▸ **Directions for this task**
The word "horse" occurs in some of the lines below; copy each of those lines.

======== Entries shown ========

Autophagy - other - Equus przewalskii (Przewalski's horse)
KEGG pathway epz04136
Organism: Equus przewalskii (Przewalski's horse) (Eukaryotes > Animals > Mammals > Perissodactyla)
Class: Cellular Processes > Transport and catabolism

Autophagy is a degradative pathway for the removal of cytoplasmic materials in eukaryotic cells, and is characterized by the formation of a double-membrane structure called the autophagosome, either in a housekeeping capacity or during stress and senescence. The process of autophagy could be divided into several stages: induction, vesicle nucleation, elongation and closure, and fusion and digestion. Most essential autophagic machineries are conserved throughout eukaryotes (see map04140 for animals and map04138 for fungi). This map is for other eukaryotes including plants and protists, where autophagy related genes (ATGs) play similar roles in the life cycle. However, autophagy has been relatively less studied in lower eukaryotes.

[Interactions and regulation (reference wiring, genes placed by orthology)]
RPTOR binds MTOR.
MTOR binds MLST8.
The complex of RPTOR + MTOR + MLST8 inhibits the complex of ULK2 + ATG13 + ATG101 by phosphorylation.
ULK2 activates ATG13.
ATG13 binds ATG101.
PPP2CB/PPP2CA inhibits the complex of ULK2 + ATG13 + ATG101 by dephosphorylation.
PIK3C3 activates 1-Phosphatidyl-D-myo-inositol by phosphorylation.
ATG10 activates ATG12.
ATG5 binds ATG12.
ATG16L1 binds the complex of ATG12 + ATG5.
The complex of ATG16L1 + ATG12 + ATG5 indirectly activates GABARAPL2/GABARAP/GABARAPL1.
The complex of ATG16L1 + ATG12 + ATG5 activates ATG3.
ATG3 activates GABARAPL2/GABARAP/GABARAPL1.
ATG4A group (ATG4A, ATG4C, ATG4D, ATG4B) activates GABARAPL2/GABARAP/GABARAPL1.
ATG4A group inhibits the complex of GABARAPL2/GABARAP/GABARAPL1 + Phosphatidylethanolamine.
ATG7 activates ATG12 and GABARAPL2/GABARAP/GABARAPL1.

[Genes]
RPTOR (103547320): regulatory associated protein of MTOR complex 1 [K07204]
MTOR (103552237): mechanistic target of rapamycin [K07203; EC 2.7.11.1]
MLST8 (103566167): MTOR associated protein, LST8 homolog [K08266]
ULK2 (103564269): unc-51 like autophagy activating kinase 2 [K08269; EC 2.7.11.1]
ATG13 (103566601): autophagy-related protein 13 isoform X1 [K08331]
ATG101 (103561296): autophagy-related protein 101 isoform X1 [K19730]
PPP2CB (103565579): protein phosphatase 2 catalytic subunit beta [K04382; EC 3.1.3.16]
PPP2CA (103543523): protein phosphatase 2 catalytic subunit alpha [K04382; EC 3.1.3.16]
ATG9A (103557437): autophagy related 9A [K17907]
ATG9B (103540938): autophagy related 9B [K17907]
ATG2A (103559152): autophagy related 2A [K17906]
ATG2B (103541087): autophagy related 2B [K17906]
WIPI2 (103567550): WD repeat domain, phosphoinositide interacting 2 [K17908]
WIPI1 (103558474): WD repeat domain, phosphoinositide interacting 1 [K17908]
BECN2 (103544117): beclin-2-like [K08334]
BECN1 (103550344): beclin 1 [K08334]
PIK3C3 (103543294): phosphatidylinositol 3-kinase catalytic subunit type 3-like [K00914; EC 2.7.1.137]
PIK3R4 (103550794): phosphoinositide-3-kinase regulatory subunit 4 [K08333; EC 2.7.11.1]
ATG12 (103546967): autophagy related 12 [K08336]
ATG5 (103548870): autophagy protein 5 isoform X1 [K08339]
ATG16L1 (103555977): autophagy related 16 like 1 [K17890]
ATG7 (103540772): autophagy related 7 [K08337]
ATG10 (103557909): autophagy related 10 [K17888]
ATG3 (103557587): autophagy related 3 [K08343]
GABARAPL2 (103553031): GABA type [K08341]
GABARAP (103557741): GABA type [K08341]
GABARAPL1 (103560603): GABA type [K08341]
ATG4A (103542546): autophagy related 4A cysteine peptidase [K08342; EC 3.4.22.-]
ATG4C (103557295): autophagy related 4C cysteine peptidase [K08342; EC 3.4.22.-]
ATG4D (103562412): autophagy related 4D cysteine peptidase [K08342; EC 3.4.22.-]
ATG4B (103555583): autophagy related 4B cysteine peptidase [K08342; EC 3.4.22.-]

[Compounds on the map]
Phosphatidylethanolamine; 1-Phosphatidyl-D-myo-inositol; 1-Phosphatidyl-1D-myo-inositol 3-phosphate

========

▸ **Exercise output**
Autophagy - other - Equus przewalskii (Przewalski's horse)
Organism: Equus przewalskii (Przewalski's horse) (Eukaryotes > Animals > Mammals > Perissodactyla)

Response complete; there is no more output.